◆ INSTRUCTIONS TO FOLLOW: Please copy, character for character, each line from the beginning of the listing to the line containing "Co2+ [extracellular space]", including both.

++++ SUPPLIED DATA

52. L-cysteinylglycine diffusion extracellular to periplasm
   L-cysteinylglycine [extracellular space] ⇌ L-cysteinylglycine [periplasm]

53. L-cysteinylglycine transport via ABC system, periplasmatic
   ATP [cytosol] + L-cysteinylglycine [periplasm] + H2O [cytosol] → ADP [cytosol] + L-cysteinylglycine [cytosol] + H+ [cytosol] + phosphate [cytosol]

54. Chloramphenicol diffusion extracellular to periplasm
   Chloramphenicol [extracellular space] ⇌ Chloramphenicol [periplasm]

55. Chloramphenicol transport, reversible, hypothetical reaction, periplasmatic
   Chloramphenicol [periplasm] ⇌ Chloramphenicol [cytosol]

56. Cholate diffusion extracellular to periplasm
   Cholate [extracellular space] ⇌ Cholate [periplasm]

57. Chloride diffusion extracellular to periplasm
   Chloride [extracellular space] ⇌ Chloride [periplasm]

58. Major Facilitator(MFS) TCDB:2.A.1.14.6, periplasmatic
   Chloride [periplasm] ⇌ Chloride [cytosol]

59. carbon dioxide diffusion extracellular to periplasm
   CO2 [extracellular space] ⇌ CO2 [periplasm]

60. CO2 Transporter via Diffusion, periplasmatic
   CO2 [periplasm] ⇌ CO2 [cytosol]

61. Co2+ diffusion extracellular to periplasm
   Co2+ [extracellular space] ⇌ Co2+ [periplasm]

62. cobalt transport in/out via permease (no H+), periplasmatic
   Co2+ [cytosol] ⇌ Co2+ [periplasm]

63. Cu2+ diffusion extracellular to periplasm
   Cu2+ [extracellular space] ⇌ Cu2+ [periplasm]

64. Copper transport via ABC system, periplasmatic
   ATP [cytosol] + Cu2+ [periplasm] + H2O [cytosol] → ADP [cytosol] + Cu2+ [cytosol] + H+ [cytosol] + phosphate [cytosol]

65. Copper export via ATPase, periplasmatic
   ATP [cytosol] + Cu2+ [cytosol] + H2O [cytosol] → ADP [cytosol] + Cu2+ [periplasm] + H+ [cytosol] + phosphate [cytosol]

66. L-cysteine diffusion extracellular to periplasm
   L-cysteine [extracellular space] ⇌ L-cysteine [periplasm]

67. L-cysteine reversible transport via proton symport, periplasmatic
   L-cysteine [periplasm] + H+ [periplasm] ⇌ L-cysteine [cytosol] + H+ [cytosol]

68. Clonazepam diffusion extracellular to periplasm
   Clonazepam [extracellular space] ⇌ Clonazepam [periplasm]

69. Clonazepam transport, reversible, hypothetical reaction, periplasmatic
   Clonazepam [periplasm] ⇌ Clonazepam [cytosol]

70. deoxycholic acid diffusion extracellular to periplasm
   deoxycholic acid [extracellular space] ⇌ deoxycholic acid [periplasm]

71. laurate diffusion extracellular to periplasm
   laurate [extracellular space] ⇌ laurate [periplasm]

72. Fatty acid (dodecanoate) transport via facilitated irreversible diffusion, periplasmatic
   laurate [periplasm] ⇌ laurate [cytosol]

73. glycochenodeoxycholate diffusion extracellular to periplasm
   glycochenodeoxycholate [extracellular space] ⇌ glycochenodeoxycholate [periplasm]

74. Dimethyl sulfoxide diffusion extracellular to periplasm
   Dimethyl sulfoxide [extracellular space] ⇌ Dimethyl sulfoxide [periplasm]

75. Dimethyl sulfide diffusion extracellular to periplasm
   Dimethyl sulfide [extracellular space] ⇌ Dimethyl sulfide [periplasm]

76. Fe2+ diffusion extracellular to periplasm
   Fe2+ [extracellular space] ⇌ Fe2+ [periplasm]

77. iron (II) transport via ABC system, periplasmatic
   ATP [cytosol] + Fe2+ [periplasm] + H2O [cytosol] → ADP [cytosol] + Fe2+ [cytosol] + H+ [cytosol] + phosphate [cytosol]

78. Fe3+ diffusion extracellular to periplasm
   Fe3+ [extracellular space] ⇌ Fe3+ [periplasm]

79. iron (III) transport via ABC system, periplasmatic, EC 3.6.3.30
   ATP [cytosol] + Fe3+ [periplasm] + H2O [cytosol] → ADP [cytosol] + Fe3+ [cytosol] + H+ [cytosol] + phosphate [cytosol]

++++++++

◆ RESULT FOR THIS TASK:
52. L-cysteinylglycine diffusion extracellular to periplasm
   L-cysteinylglycine [extracellular space] ⇌ L-cysteinylglycine [periplasm]

53. L-cysteinylglycine transport via ABC system, periplasmatic
   ATP [cytosol] + L-cysteinylglycine [periplasm] + H2O [cytosol] → ADP [cytosol] + L-cysteinylglycine [cytosol] + H+ [cytosol] + phosphate [cytosol]

54. Chloramphenicol diffusion extracellular to periplasm
   Chloramphenicol [extracellular space] ⇌ Chloramphenicol [periplasm]

55. Chloramphenicol transport, reversible, hypothetical reaction, periplasmatic
   Chloramphenicol [periplasm] ⇌ Chloramphenicol [cytosol]

56. Cholate diffusion extracellular to periplasm
   Cholate [extracellular space] ⇌ Cholate [periplasm]

57. Chloride diffusion extracellular to periplasm
   Chloride [extracellular space] ⇌ Chloride [periplasm]

58. Major Facilitator(MFS) TCDB:2.A.1.14.6, periplasmatic
   Chloride [periplasm] ⇌ Chloride [cytosol]

59. carbon dioxide diffusion extracellular to periplasm
   CO2 [extracellular space] ⇌ CO2 [periplasm]

60. CO2 Transporter via Diffusion, periplasmatic
   CO2 [periplasm] ⇌ CO2 [cytosol]

61. Co2+ diffusion extracellular to periplasm
   Co2+ [extracellular space] ⇌ Co2+ [periplasm]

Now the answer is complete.